Work order:
From the first line of the data below through the line holding "[Pimeloyl-ACP biosynthesis, BioC-BioH", write out each line exactly as it stands.

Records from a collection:
• • •

# Biotin metabolism - Pseudomonas cucumis
KEGG pathway pcuc00780
Organism: Pseudomonas cucumis (Prokaryotes > Bacteria > other Gammaproteobacteria > Pseudomonas)
Only part of this genome's gene assignments is listed here.
Class: Metabolism > Metabolism of cofactors and vitamins

[Pimeloyl-ACP biosynthesis, BioC-BioH pathway, malonyl-ACP => pimeloyl-ACP (module M00572, complete in this genome)]
1) Malonyl-[acyl-carrier protein] => Malonyl-[acp] methyl ester. S-Adenosyl-L-methionine + Malonyl-[acyl-carrier protein] <=> S-Adenosyl-L-homocysteine + Malonyl-[acp] methyl ester (R09543, EC 2.1.1.197). Catalysed by malonyl-CoA O-methyltransferase: bioC (PSH97_25630).
2) Malonyl-[acp] methyl ester => 3-Ketoglutaryl-[acp] methyl ester. Malonyl-[acp] methyl ester + Malonyl-[acyl-carrier protein] <=> 3-Ketoglutaryl-[acp] methyl ester + CO2 + Acyl-carrier protein (R10115, EC 2.3.1.179, 2.3.1.41). Catalysed by 3-oxoacyl-[acyl-carrier-protein] synthase I: PSH97_01980, fabB (PSH97_07505); 3-oxoacyl-[acyl-carrier-protein] synthase II: PSH97_01965, fabF (PSH97_20085), fabF (PSH97_20625).
3) 3-Ketoglutaryl-[acp] methyl ester => 3-Hydroxyglutaryl-[acp] methyl ester. 3-Ketoglutaryl-[acp] methyl ester + NADPH + H+ <=> 3-Hydroxyglutaryl-[acp] methyl ester + NADP+ (R10116, EC 1.1.1.100). Catalysed by 3-oxoacyl-[acyl-carrier protein] reductase: PSH97_01100, fabG (PSH97_01970), PSH97_03125, PSH97_09105, PSH97_16105, fabG (PSH97_20635), PSH97_22095.
4) 3-Hydroxyglutaryl-[acp] methyl ester => Enoylglutaryl-[acp] methyl ester. 3-Hydroxyglutaryl-[acp] methyl ester <=> Enoylglutaryl-[acp] methyl ester + H2O (R10117, EC 4.2.1.59). Catalysed by 3-hydroxyacyl-[acyl-carrier-protein] dehydratase: fabZ (PSH97_05355).
5) Enoylglutaryl-[acp] methyl ester => Glutaryl-[acp] methyl ester. Enoylglutaryl-[acp] methyl ester + NADPH + H+ <=> Glutaryl-[acp] methyl ester + NADP+ (R10118, EC 1.3.1.10). Catalysed by enoyl-[acyl-carrier protein] reductase I: fabI (PSH97_12705).
6) Glutaryl-[acp] methyl ester => 3-Ketopimeloyl-[acp] methyl ester. Glutaryl-[acp] methyl ester + Malonyl-[acyl-carrier protein] <=> 3-Ketopimeloyl-[acp] methyl ester + CO2 + Acyl-carrier protein (R10119, EC 2.3.1.179, 2.3.1.41). Catalysed by 3-oxoacyl-[acyl-carrier-protein] synthase I: PSH97_01980, fabB; 3-oxoacyl-[acyl-carrier-protein] synthase II: PSH97_01965, fabF.
7) 3-Ketopimeloyl-[acp] methyl ester => 3-Hydroxypimeloyl-[acp] methyl ester. 3-Ketopimeloyl-[acp] methyl ester + NADPH + H+ <=> 3-Hydroxypimeloyl-[acp] methyl ester + NADP+ (R10120, EC 1.1.1.100). Catalysed by 3-oxoacyl-[acyl-carrier protein] reductase: PSH97_01100, fabG, PSH97_03125, PSH97_09105, PSH97_16105, PSH97_22095.
8) 3-Hydroxypimeloyl-[acp] methyl ester => Enoylpimeloyl-[acp] methyl ester. 3-Hydroxypimeloyl-[acp] methyl ester <=> Enoylpimeloyl-[acp] methyl ester + H2O (R10121, EC 4.2.1.59). Catalysed by 3-hydroxyacyl-[acyl-carrier-protein] dehydratase: fabZ.
9) Enoylpimeloyl-[acp] methyl ester => Pimeloyl-[acyl-carrier protein] methyl ester. Enoylpimeloyl-[acp] methyl ester + NADPH + H+ <=> Pimeloyl-[acyl-carrier protein] methyl ester + NADP+ (R10122, EC 1.3.1.10). Catalysed by enoyl-[acyl-carrier protein] reductase I: fabI.
10) Pimeloyl-[acyl-carrier protein] methyl ester => Pimeloyl-[acyl-carrier protein]. Pimeloyl-[acyl-carrier protein] methyl ester + H2O <=> Pimeloyl-[acyl-carrier protein] + Methanol (R09725, EC 3.1.1.85). Catalysed by pimeloyl-[acyl-carrier protein] methyl ester esterase: PSH97_25635.

[Biotin biosynthesis, pimeloyl-ACP/CoA => biotin (module M00123, complete in this genome)]
1) Pimeloyl-[acyl-carrier protein] => 8-Amino-7-oxononanoate. Pimeloyl-[acyl-carrier protein] + L-Alanine <=> 8-Amino-7-oxononanoate + Acyl-carrier protein + CO2 (R10124, EC 2.3.1.47). Catalysed by 8-amino-7-oxononanoate synthase: bioF (PSH97_25640).
2) New starting compound: Pimeloyl-CoA => 8-Amino-7-oxononanoate. Pimeloyl-CoA + L-Alanine <=> 8-Amino-7-oxononanoate + CoA + CO2 (R03210, EC 2.3.1.47). Catalysed by 8-amino-7-oxononanoate synthase: bioF.
3) 8-Amino-7-oxononanoate => 7,8-Diaminononanoate. S-Adenosyl-L-methionine + 8-Amino-7-oxononanoate <=> S-Adenosyl-4-methylthio-2-oxobutanoate + 7,8-Diaminononanoate (R03231, EC 2.6.1.62). Catalysed by adenosylmethionine---8-amino-7-oxononanoate aminotransferase: PSH97_26165.
4) 7,8-Diaminononanoate => Dethiobiotin. ATP + 7,8-Diaminononanoate + CO2 <=> ADP + Orthophosphate + Dethiobiotin (R03182, EC 6.3.3.3). Catalysed by dethiobiotin synthetase: bioD (PSH97_25625).
5) Dethiobiotin => Biotin. Dethiobiotin + Sulfur donor + 2 S-Adenosyl-L-methionine + 2 e- + 2 H+ <=> Biotin + 2 L-Methionine + 2 5'-Deoxyadenosine (R01078, EC 2.8.1.6). Catalysed by biotin synthase: bioB (PSH97_25645).

[Further reactions]
8-Amino-7-(carboxyamino)nonanoate => Dethiobiotin. 8-Amino-7-(carboxyamino)nonanoate + ATP <=> Dethiobiotin + ADP + Orthophosphate (R12934, EC 6.3.3.3). Catalysed by dethiobiotin synthetase: bioD.
Biotin => Biotinyl-5'-AMP. ATP + Biotin <=> Diphosphate + Biotinyl-5'-AMP (R01074, EC 6.3.4.15). Catalysed by BirA family transcriptional regulator, biotin operon repressor / biotin---[acetyl-CoA-carboxylase] ligase: birA (PSH97_25230).
Biotinyl-5'-AMP => Holo-[carboxylase]. Biotinyl-5'-AMP + Apo-[carboxylase] <=> AMP + Holo-[carboxylase] (R05145, EC 6.3.4.15). Catalysed by BirA family transcriptional regulator, biotin operon repressor / biotin---[acetyl-CoA-carboxylase] ligase: birA.

[Modules complete in this genome]
Biotin biosynthesis, pimeloyl-ACP/CoA => biotin (M00123)
Pimeloyl-ACP biosynthesis, BioC-BioH pathway, malonyl-ACP => pimeloyl-ACP (M00572)
# RNA biosynthesis > RNA polymerase II-dependent transcription > transcription co-activation > MEDIATOR complex > middle module > component MED21

Organism: Cucumis sativus L.
Source: MapMan bin assignment (PLAZA 5.0)

Genes assigned to this bin (1):
- CsaV3_4G017560

Identifier: 15.3.4.4.2.5
Parent terms: is a RNA biosynthesis > RNA polymerase II-dependent transcription > transcription co-activation > MEDIATOR complex > middle module
# Fructoselysine and Psicoselysine Degradation (SMP0645716, PW686061)

Organism: Escherichia coli (strain ATCC 55124 / KO11)
Category: Metabolite Pathway / Metabolic
Propagated by homology from SMP0002063

## Summary
Fructosamines are compounds that result from glycation reactions between a sugar and a primary amine, followed by isomerization via the Amadori rearrangement. In fructoselysine degradation, fructoselysine firstly converts to 1-[(5-Amino-5-carboxypentyl)amino]-1-deoxyfructose by protein frlC, and then 1-[(5-Amino-5-carboxypentyl)amino]-1-deoxyfructose is transformed to fructoselysine-6-phosphate by fructoselysine kinase which is powered by ATP. Fructoselysine-6-phosphate finally degrades to β-D-Glucose 6-phosphate and L-lysine by fructoselysine 6-phosphate deglycase.

## Genes in the diagram
pagP

## Compounds and other labels in the diagram
1-[(5-Amino-5-carboxypentyl)amino]-1-deoxyfructose; Adenosine diphosphate; Adenosine triphosphate; Fructoselysine; Fructoselysine-6-phosphate; Hydrogen Ion; L-Lysine; Water; β-D-Glucose 6-phosphate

• • •

Answer below:
# Biotin metabolism - Pseudomonas cucumis
KEGG pathway pcuc00780
Organism: Pseudomonas cucumis (Prokaryotes > Bacteria > other Gammaproteobacteria > Pseudomonas)
Only part of this genome's gene assignments is listed here.
Class: Metabolism > Metabolism of cofactors and vitamins

[Pimeloyl-ACP biosynthesis, BioC-BioH pathway, malonyl-ACP => pimeloyl-ACP (module M00572, complete in this genome)]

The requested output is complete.